▸ **WORK ORDER**: Locate the string "pentanoyl" throughout the material and copy every line in which it occurs.
◆ ◆ ◆ ◆ ◆ ◆ ◆
One subsystem of EMBL GEMs Clostridium formicaceticum ATCC 27076, a genome-scale metabolic model of Clostridium formicaceticum ATCC 27076: 4 reactions and 5 genes.
The model file names no subsystems; reactions are grouped by the subsystem or pathway that their identifiers have in BiGG, VMH, KEGG or MetaCyc.

1. Malic enzyme (NAD), EC 1.1.1.39
   L-Malate + NAD+ → CO2 + NADH + Pyruvate  (cytosol)
   Genes: WP_070968174.1 or WP_070972728.1

2. Malic enzyme (NADP), EC 1.1.1.40
   L-Malate + NADP+ → CO2 + NADPH + Pyruvate  (cytosol)
   Genes: WP_070972728.1

3. Inorganic diphosphatase, EC 3.6.1.1
   H2O + Diphosphate → H+ + 2 Phosphate  (cytosol)
   Genes: WP_070964539.1 or WP_070965866.1 or WP_070970332.1

4. Inorganic triphosphatase, EC 3.6.1.25
   H2O + Inorganic triphosphate → H+ + Phosphate + Diphosphate  (cytosol)
   Genes: WP_070965866.1 or WP_070970332.1

Genes: WP_070968174.1, WP_070972728.1, WP_070964539.1, WP_070965866.1, WP_070970332.1

Subsystem: Anaplerotic Reactions
Tryptophan metabolism in Acinetobacter baumannii strain 470.2026
Subsystem of iCN718 strain model 470.2026, a genome-scale metabolic model of Acinetobacter baumannii strain 470.2026. It holds 11 reactions and 17 genes.

1. Tryptophanyl-tRNA synthetase, EC 6.1.1.2
   ATP C10H12N5O13P3 + TRNA(Trp) + L-Tryptophan => AMP C10H12N5O7P + Diphosphate + L-Tryptophanyl-tRNA(Trp)  (cytosol)
   Genes: ABAYE0788

2. Amidase, EC 3.5.1.4
   H2O + Indole 3 acetamide C10H10N2O <=> Indole 3 acetate C10H8NO2 + Ammonium  (cytosol)
   Genes: ABAYE1700 or ABAYE2422

3. L-Formylkynurenine hydrolase, EC 3.7.1.3
   L Formylkynurenine C11H12N2O4 + H2O <=> L-Alanine + H+ + N-Formylanthranilate  (cytosol)
   Genes: ABAYE1599

4. Kynureninase, EC 3.7.1.3
   L Kynurenine C10H12N2O3 + H2O <=> L-Alanine + Anthranilate + H+  (cytosol)
   Genes: ABAYE1599

5. 3 Hydroxy L kynurenine hydrolase, EC 3.7.1.3
   H2O + 3 Hydroxy L kynurenine C10H12N2O4 <=> 3 Hydroxyanthranilate C7H7NO3 + L-Alanine  (cytosol)
   Genes: ABAYE1599

6. CTLSE
   2 3 Hydroxyanthranilate C7H7NO3 + 2 O2 => Cinnavalinante + 2 Hydrogen peroxide  (cytosol)
   Genes: ABAYE2270 or ABAYE2342 or ABAYE3366

7. Indole 3 pyruvate decarboxylase, EC 4.1.1.43, 4.1.1.74
   H+ + Indolepyruvate C11H8NO3 <=> CO2 + Indole 3 acetaldehyde C10H9NO  (cytosol)
   Genes: ABAYE1030

8. Aldehyde dehydrogenase (indole-3-acetaldehyde, NAD), EC 1.2.1.3
   H2O + Indole 3 acetaldehyde C10H9NO + NAD+ => 2 H+ + Indole 3 acetate C10H8NO2 + NADH  (cytosol)
   Genes: ABAYE1028 or ABAYE1460 or ABAYE2837

9. Aldehyde dehydrogenase  indole 3 acetaldehyde  NADP, EC 1.2.1.5
   H2O + Indole 3 acetaldehyde C10H9NO + NADP+ => 2 H+ + Indole 3 acetate C10H8NO2 + NADPH  (cytosol)
   Genes: ABAYE1028 or ABAYE1460 or ABAYE2837

10. ODH2E
   2 Oxoadipate + CoA + NAD+ => CO2 + Glutaryl-CoA mitochondria + NADH  (cytosol)
   Genes: ABAYE0780

11. MTFF
   5-Methyltetrahydrofolate + 3-(2-Aminoethyl)-1H-indol-5-ol <=> 5-Formyltetrahydrofolate + H2O + 5-MeOT  (cytosol)
   Genes: ABAYE0624 or ABAYE2481 or ABAYE2566 or ABAYE2771 or ABAYE2871

Genes: ABAYE0788, ABAYE1028, ABAYE1460, ABAYE2837, ABAYE1700, ABAYE2422, ABAYE1599, ABAYE1030, ABAYE2270, ABAYE2342, ABAYE3366, ABAYE0780, ABAYE0624, ABAYE2481, ABAYE2566, ABAYE2771, ABAYE2871
51. 12-methyl-tetra-decanoyl-ACPmalonyl-[acyl-carrier-protein] C-acyltransferase (decarboxylating), EC 2.3.1.41
   12-methyl-tetra-decanoyl-ACP + H+ + Malonyl-[acyl-carrier protein] → 14-methyl-3-oxo-hexa-decanoyl-ACP + acyl carrier protein + CO2  (cytosol)
   Genes: K7M_RS0107895 and K7M_RS0107870
   MetaNetX MNXR47559

52. 14-methyl-3-oxo-hexa-decanoyl-ACPNADP+ oxidoreductase, EC 1.1.1.100
   14-methyl-3-oxo-hexa-decanoyl-ACP + H+ + NADPH ⇌ 14-methyl-3-hydroxy-hexa-decanoyl-ACP + NADP+  (cytosol)
   Genes: K7M_RS0107875
   MetaNetX MNXR27654

53. 14-methyl-3-hydroxy-hexa-decanoyl-ACP hydro-lyase, EC 4.2.1.59
   14-methyl-3-hydroxy-hexa-decanoyl-ACP → 14-methyl-trans-hexa-dec-2-enoyl-ACP + H2O  (cytosol)
   MetaNetX MNXR27655

54. 14mtpalm2eACP[c][e]:nad[c]P+ oxidoreductase (A-specific), EC 1.3.1.10
   14-methyl-trans-hexa-dec-2-enoyl-ACP + H+ + NADPH → 14-methyl-hexa-decanoyl-ACP + NADP+  (cytosol)
   MetaNetX MNXR27656

55. 4-methyl-pentanoyl-ACPmalonyl-[acyl-carrier-protein] C-acyltransferase (decarboxylating), EC 2.3.1.41
   4-methyl-pentanoyl-ACP + H+ + Malonyl-[acyl-carrier protein] → 6-methyl-3-oxo-heptanoyl-ACP + acyl carrier protein + CO2  (cytosol)
   Genes: K7M_RS0107870 and K7M_RS0107895
   MetaNetX MNXR47569

56. 6-methyl-3-oxo-heptanoyl-ACPNADP+ oxidoreductase, EC 1.1.1.100
   6-methyl-3-oxo-heptanoyl-ACP + H+ + NADPH ⇌ 6-methyl-3-hydroxy-heptanoyl-ACP + NADP+  (cytosol)
   Genes: K7M_RS0107875
   MetaNetX MNXR27688

57. 6-methyl-heptanoyl-ACPmalonyl-[acyl-carrier-protein] C-acyltransferase (decarboxylating), EC 2.3.1.41
   6-methyl-heptanoyl-ACP + H+ + Malonyl-[acyl-carrier protein] → 8-methyl-3-oxo-nonanoyl-ACP + acyl carrier protein + CO2  (cytosol)
   Genes: K7M_RS0107870 and K7M_RS0107895
   MetaNetX MNXR47570

58. 8-methyl-3-oxo-nonanoyl-ACPNADP+ oxidoreductase, EC 1.1.1.100
   8-methyl-3-oxo-nonanoyl-ACP + H+ + NADPH ⇌ 8-methyl-3-hydroxy-nonanoyl-ACP + NADP+  (cytosol)
   Genes: K7M_RS0107875
   MetaNetX MNXR27692

59. 8-methyl-nonanoyl-ACPmalonyl-[acyl-carrier-protein] C-acyltransferase (decarboxylating), EC 2.3.1.41
   8-methyl-nonanoyl-ACP + H+ + Malonyl-[acyl-carrier protein] → 10-methyl-3-oxo-undecanoyl-ACP + acyl carrier protein + CO2  (cytosol)
   Genes: K7M_RS0107870 and K7M_RS0107895
   MetaNetX MNXR47571

60. 10-methyl-3-oxo-undecanoyl-ACPNADP+ oxidoreductase, EC 1.1.1.100
   10-methyl-3-oxo-undecanoyl-ACP + H+ + NADPH ⇌ 10-methyl-3-hydroxy-undecanoyl-ACP + NADP+  (cytosol)
   Genes: K7M_RS0107875
   MetaNetX MNXR27696

61. Fatty-Acid- Coenzyme A Ligase (Tetradecanoate), EC 6.2.1.3
   ATP + CoA + tetradecanoate (n-C14:0) → AMP + Diphosphate + Tetradecanoyl-CoA (n-C14:0CoA)  (cytosol)
   Genes: K7M_RS0106125

62. C160 Fatty Acid Activation, EC 6.2.1.3
   ATP + CoA + Hexadecanoate (n-C16:0) → AMP + Palmitoyl-CoA (n-C16:0CoA) + Diphosphate  (cytosol)
   Genes: K7M_RS0106125

63. Fatty-Acid- Coenzyme A Ligase (Hexadecenoate)
   ATP + CoA + Hexadecenoate (n-C16:1) ⇌ AMP + Hexadecenoyl-CoA (n-C16:1CoA) + Diphosphate  (cytosol)
   Genes: K7M_RS0106125
   MetaNetX MNXR99156

64. C180 Fatty Acid Activation, EC 6.2.1.3
   ATP + CoA + octadecanoate (n-C18:0) → AMP + Diphosphate + Stearoyl-CoA (n-C18:0CoA)  (cytosol)
   Genes: K7M_RS0106125

65. C181 Fatty Acid Activation, EC 6.2.1.3
   ATP + CoA + octadecenoate (n-C18:1) → AMP + Octadecenoyl-CoA (n-C18:1CoA) + Diphosphate  (cytosol)
   Genes: K7M_RS0106125

66. fatty-acid--CoA ligase (ANTEISO15), EC 6.2.1.3
   ATP + CoA + Fatty acid (Anteiso-C15:0) ⇌ fa4coa,Anteiso-C15:0 CoA Anteisopentadecanoyl-CoA + AMP + Diphosphate  (cytosol)
   Genes: K7M_RS0106125
   MetaNetX MNXR27602

67. fatty-acid--CoA ligase (ANTEISO17), EC 6.2.1.3
   ATP + CoA + Fatty acid (Anteiso-C17:0) ⇌ fa12coa,Anteiso-C17:0 CoA Anteisoheptadecanoyl-CoA + AMP + Diphosphate  (cytosol)
   Genes: K7M_RS0106125
   MetaNetX MNXR27605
◆ ◆ ◆ ◆ ◆ ◆ ◆
▸ **THE COMPLETED TASK**:
55. 4-methyl-pentanoyl-ACPmalonyl-[acyl-carrier-protein] C-acyltransferase (decarboxylating), EC 2.3.1.41
   4-methyl-pentanoyl-ACP + H+ + Malonyl-[acyl-carrier protein] → 6-methyl-3-oxo-heptanoyl-ACP + acyl carrier protein + CO2  (cytosol)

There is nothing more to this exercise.